Somos hijos de las guerras de la historia y, por lo visto, muchos quieren llegar a la historia a través de la paternidad de nuevas guerras.
Si queremos la paz hay que prepararse para la paz, no podemos caer en la trampa de las justificaciones y decir “tengamos la guerra en paz”, al tiempo que afirmamos que si queremos la paz tenemos que prepararnos para la guerra. Prepararse para la paz no es armarse hasta los dientes, sino evitar cualquier resquicio para la guerra y para que no actúen quienes desde sus posiciones de poder usan la violencia a diario sobre su pueblo. Porque estos hombres, henchidos de poder, un día darán el paso hacia la batalla de una violencia mayor como es la guerra.
La guerra no es un acontecimiento histórico, como se nos ha hecho creer, otra cosa es que en esta historia tan viril que nos han contado queden recogidas en los libros como parte de la gloria terrenal a la que muchos aspiran. La guerra es la miseria de la historia y de una humanidad con líderes capaces de poner en juego la vida de su gente para satisfacer su poder.
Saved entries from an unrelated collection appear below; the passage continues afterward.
A KEGG organism pathway
Organism: Corynebacterium bovis (Prokaryotes > Bacteria > Actinomycetota > Corynebacterium)
Only part of this genome's gene assignments is listed here.

Genes:
ligA (CBOVI_04055): DNA ligase [K01972; EC 6.5.1.2]
dnaB (CBOVI_10365): Replicative DNA helicase [K02314; EC 5.6.2.3]
dnaG (CBOVI_07155): DNA primase [K02316; EC 2.7.7.101]
polA (CBOVI_06335): DNA polymerase I [K02335; EC 2.7.7.7]
CBOVI_04060: DNA polymerase III subunit epsilon [K02337, K02342; EC 2.7.7.7, 2.7.7.7]
dnaE2 (CBOVI_06540): DNA polymerase III subunit alpha [K02337; EC 2.7.7.7]
dnaN (CBOVI_00010): DNA polymerase III subunit beta [K02338; EC 2.7.7.7]
CBOVI_07525: hypothetical protein [K02340; EC 2.7.7.7]
dnaX2 (CBOVI_01320): DNA polymerase III subunit tau [K02341; EC 2.7.7.7]
CBOVI_01080: DNA polymerase III subunit epsilon [K02342; EC 2.7.7.7]
CBOVI_06500: DNA polymerase III subunit epsilon [K02342; EC 2.7.7.7]
polC (CBOVI_06775): DNA polymerase III PolC-type [K02342; EC 2.7.7.7]
dnaX1 (CBOVI_01045): DNA polymerase III subunit tau [K02343; EC 2.7.7.7]
ssb1 (CBOVI_07740): single-strand DNA-binding protein [K03111]
ssb2 (CBOVI_10375): single-strand DNA-binding protein [K03111]
rnhB (CBOVI_04485): Ribonuclease HII [K03470; EC 3.1.26.4]
pspA (CBOVI_06975): Phosphoserine phosphatase 1 [K22316; EC 3.1.26.4, 3.1.3.73]

The pathway described above: DNA replication - Corynebacterium bovis
KEGG pathway cbov03030
Class: Genetic Information Processing > Replication and repair
A KEGG organism pathway
Organism: Bordetella bronchialis (Prokaryotes > Bacteria > Betaproteobacteria > Bordetella)

Interactions and regulation (reference wiring, genes placed by orthology)
* Sulfate/Thiosulfate is linked to the complex of BAU06_17825 [cysA] + BAU06_01555 [cysW]/BAU06_17830 [cysW] + BAU06_01560 [cysU]/BAU06_17835 [cysU] + BAU06_01565 [cysP] (relation type not given).
* Orthophosphate is linked to the complex of BAU06_06285 [pstB] + BAU06_06280 [pstA] + BAU06_06275 [pstC] + BAU06_06270 [pstS] (relation type not given).
* Nitrate/Nitrite/Cyanate is linked to the complex of BAU06_06725 [nrtC] + BAU06_06730 [nrtB] + BAU06_06735 [nrtA] (relation type not given).
* L-Glutamine is linked to the complex of glnQ + BAU06_14605 [glnP] + BAU06_14610 [glnH] (relation type not given).
* Orthophosphoric monoester is linked to the complex of BAU06_04985 [phnC] + BAU06_04995 [phnE] + BAU06_04990 [phnD] (relation type not given).
* Capsular polysaccharide is linked to the complex of BAU06_19970 [kpsM] + BAU06_19965 [kpsT] + BAU06_19960 [kpsE] (relation type not given).
* Lipopolysaccharide is linked to the complex of BAU06_24750 [wzt] + BAU06_24755 [wzm] (relation type not given).
* Alkanesulfonate is linked to the complex of BAU06_02345 [ssuB] group (BAU06_02345 [ssuB], BAU06_06175 [ssuB], BAU06_06875 [ssuB], BAU06_17505 [ssuB], BAU06_19815 [ssuB]) + BAU06_02340 [ssuC] group (BAU06_02340 [ssuC], BAU06_06180 [ssuC], BAU06_06880 [ssuC], BAU06_06885 [ssuC], BAU06_17510 [ssuC], BAU06_19820 [ssuC]) + BAU06_02355 [ssuA] group (BAU06_02355 [ssuA], BAU06_06170 [ssuA], BAU06_17500 [ssuA], BAU06_17525 [ssuA], BAU06_19825 [ssuA]) (relation type not given).
* L-Glutamate/L-Aspartate is linked to the complex of BAU06_05270 [gltL] + BAU06_05260 [gltJ] + BAU06_05265 [gltK] + BAU06_05255 [gltI] (relation type not given).
* Lipo-oligosaccharide is linked to the complex of BAU06_17145 [nodI] + BAU06_17140 [nodJ] (relation type not given).
* Fe3+ is linked to the complex of BAU06_01975 [afuC] group (BAU06_01975 [afuC], BAU06_08895 [afuC], BAU06_14465 [afuC], BAU06_22690 [afuC]) + BAU06_01980 [afuB]/BAU06_08890 [afuB]/BAU06_22685 [afuB] + BAU06_01970 [afuA] group (BAU06_01970 [afuA], BAU06_08900 [afuA], BAU06_14455 [afuA], BAU06_22680 [afuA]) (relation type not given).
* Molybdate is linked to the complex of BAU06_12105 [modC] + BAU06_12100 [modB] + BAU06_04700 [modA]/BAU06_12095 [modA]/BAU06_19455 [modA] (relation type not given).
* L-Cystine is linked to the complex of BAU06_19775 [tcyC] + BAU06_19770 [tcyB] + BAU06_19765 [tcyA] (relation type not given).
* L-Amino acid is linked to the complex of BAU06_23050 [aapP] + BAU06_23055 [aapM] + BAU06_23060 [aapQ] + BAU06_05130 [aapJ]/BAU06_23065 [aapJ]/BAU06_24230 [aapJ] (relation type not given).
* Lipoprotein is linked to the complex of BAU06_16025 [lolD] + BAU06_16030 [lolC_E_F] (relation type not given).
* Putrescine is linked to the complex of BAU06_17010 [potI] + BAU06_17020 [potG] + BAU06_17025 [potF] + BAU06_17015 [potH] (relation type not given).
* Lipopolysaccharide is linked to the complex of BAU06_01640 [lptB] + BAU06_22710 [lptG] + BAU06_07975 [lptF] (relation type not given).
* Betaine/Choline/L-Proline is linked to the complex of BAU06_04070 [opuA] + BAU06_04075 [opuBD]/BAU06_04085 [opuBD] + BAU06_04080 [opuC]/BAU06_08525 [opuC] (relation type not given).
* L-Valine/L-Leucine/L-Isoleucine is linked to the complex of livF group (livF, BAU06_00245 [livF], BAU06_00335 [livF], BAU06_02305 [livF], BAU06_03140 [livF], BAU06_05135 [livF], BAU06_06540 [livF], BAU06_07710 [livF], BAU06_12890 [livF], BAU06_14825 [livF], BAU06_16270 [livF], BAU06_18580 [livF], BAU06_19875 [livF], BAU06_21215 [livF], BAU06_22525 [livF], BAU06_22830 [livF], BAU06_24240 [livF], BAU06_24280 [livF], BAU06_24980 [livF], BAU06_25020 [livF]) + BAU06_00240 [livG] group (BAU06_00240 [livG], BAU06_00340 [livG], BAU06_02300 [livG], BAU06_03135 [livG], BAU06_05140 [livG], BAU06_05360 [livG], BAU06_07715 [livG], BAU06_10395 [livG], BAU06_11775 [livG], BAU06_11970 [livG], BAU06_14830 [livG], BAU06_15495 [livG], BAU06_16275 [livG], BAU06_18585 [livG], BAU06_19870 [livG], BAU06_21220 [livG], BAU06_22530 [livG], BAU06_24260 [livG], BAU06_24285 [livG], BAU06_24970 [livG], BAU06_25015 [livG]) + BAU06_00235 [livM] group (BAU06_00235 [livM], BAU06_02295 [livM], BAU06_03130 [livM], BAU06_05145 [livM], BAU06_06530 [livM], BAU06_07695 [livM], BAU06_11770 [livM], BAU06_11980 [livM], BAU06_12905 [livM], BAU06_14835 [livM], BAU06_16280 [livM], BAU06_19865 [livM], BAU06_21225 [livM], BAU06_22535 [livM], BAU06_24250 [livM], BAU06_24965 [livM], BAU06_25010 [livM]) + BAU06_00230 [livH] group (BAU06_00230 [livH], BAU06_00345 [livH], BAU06_01430 [livH], BAU06_02290 [livH], BAU06_03125 [livH], BAU06_05150 [livH], BAU06_05365 [livH], BAU06_06525 [livH], BAU06_07700 [livH], BAU06_10400 [livH], BAU06_11765 [livH], BAU06_11985 [livH], BAU06_12900 [livH], BAU06_14840 [livH], BAU06_15490 [livH], BAU06_16285 [livH], BAU06_18590 [livH], BAU06_19860 [livH], BAU06_21230 [livH], BAU06_22540 [livH], BAU06_22840 [livH], BAU06_24255 [livH], BAU06_24290 [livH], BAU06_24960 [livH], BAU06_25005 [livH], BAU06_25230 [livH]) + BAU06_00225 [livK] group (BAU06_00225 [livK], BAU06_00350 [livK], BAU06_01435 [livK], BAU06_02285 [livK], BAU06_03120 [livK], BAU06_05155 [livK], BAU06_05370 [livK], BAU06_06520 [livK], BAU06_07315 [livK], BAU06_07705 [livK], BAU06_08295 [livK], BAU06_10405 [livK], BAU06_11760 [livK], BAU06_11975 [livK], BAU06_12895 [livK], BAU06_14375 [livK], BAU06_14845 [livK], BAU06_15485 [livK], BAU06_16290 [livK], BAU06_18595 [livK], BAU06_19855 [livK], BAU06_21235 [livK], BAU06_22545 [livK], BAU06_22845 [livK], BAU06_24245 [livK], BAU06_24295 [livK], BAU06_24975 [livK], BAU06_25000 [livK], BAU06_25210 [livK]) (relation type not given).
* D-Methionine is linked to the complex of BAU06_20255 [metN] + BAU06_20250 [metI] + BAU06_11870 [metQ]/BAU06_20245 [metQ]/BAU06_23950 [metQ] (relation type not given).
* Urea is linked to the complex of BAU06_03600 [urtE]/BAU06_05725 [urtE]/BAU06_07310 [urtE] + BAU06_03595 [urtD]/BAU06_05730 [urtD] + BAU06_03590 [urtC]/BAU06_05735 [urtC]/BAU06_07305 [urtC] + BAU06_03585 [urtB]/BAU06_05740 [urtB]/BAU06_07300 [urtB] + BAU06_03580 [urtA]/BAU06_05745 [urtA]/BAU06_07295 [urtA] (relation type not given).
* Glutathione is linked to the complex of BAU06_08130 [gsiA] + BAU06_08145 [gsiD] + BAU06_08140 [gsiC] + BAU06_08135 [gsiB] (relation type not given).
* Phospholipid is linked to the complex of BAU06_00905 [mlaF]/BAU06_24660 [mlaF] + BAU06_00900 [mlaE]/BAU06_24665 [mlaE] + BAU06_00885 [mlaC] + BAU06_00895 [mlaD]/BAU06_24655 [mlaD] (relation type not given).
* AI-2/D-Ribose/D-Xylose is linked to the complex of BAU06_17985 [rbsA] + BAU06_17980 [rbsC] + BAU06_17975 [rbsB] (relation type not given).
* Biotin is linked to the complex of BAU06_18605 [bioN] + BAU06_18610 [bioM] + BAU06_18600 [bioY] (relation type not given).
* Biotin is linked to BAU06_18600 [bioY] (relation type not given).
* sn-Glycerol 3-phosphate is linked to the complex of ugpC/BAU06_00615 [ugpC] + BAU06_00630 [ugpE]/BAU06_14685 [ugpE] + BAU06_00625 [ugpA]/BAU06_14680 [ugpA] + BAU06_00620 [ugpB]/BAU06_14675 [ugpB] (relation type not given).
* Glycerol is linked to the complex of BAU06_15575 [glpS] + BAU06_15560 [glpQ] + BAU06_15565 [glpP] + BAU06_15550 [glpV] + BAU06_15570 [glpT] (relation type not given).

Es la demostración más clara del fracaso de una humanidad androcéntrica, y el ejemplo más gráfico de que necesitamos cambiar esta sociedad patriarcal para convertirla en un espacio de convivencia basado en la Igualdad, la paz y el respeto al medio ambiente que nos acoge, tal y como defiende el feminismo.
Dejémonos de sinrazones y “tengamos la paz en paz”, y para ello es necesario detener la guerra de Rusia contra Ucrania, y las 67 restantes que se están librando en el planeta.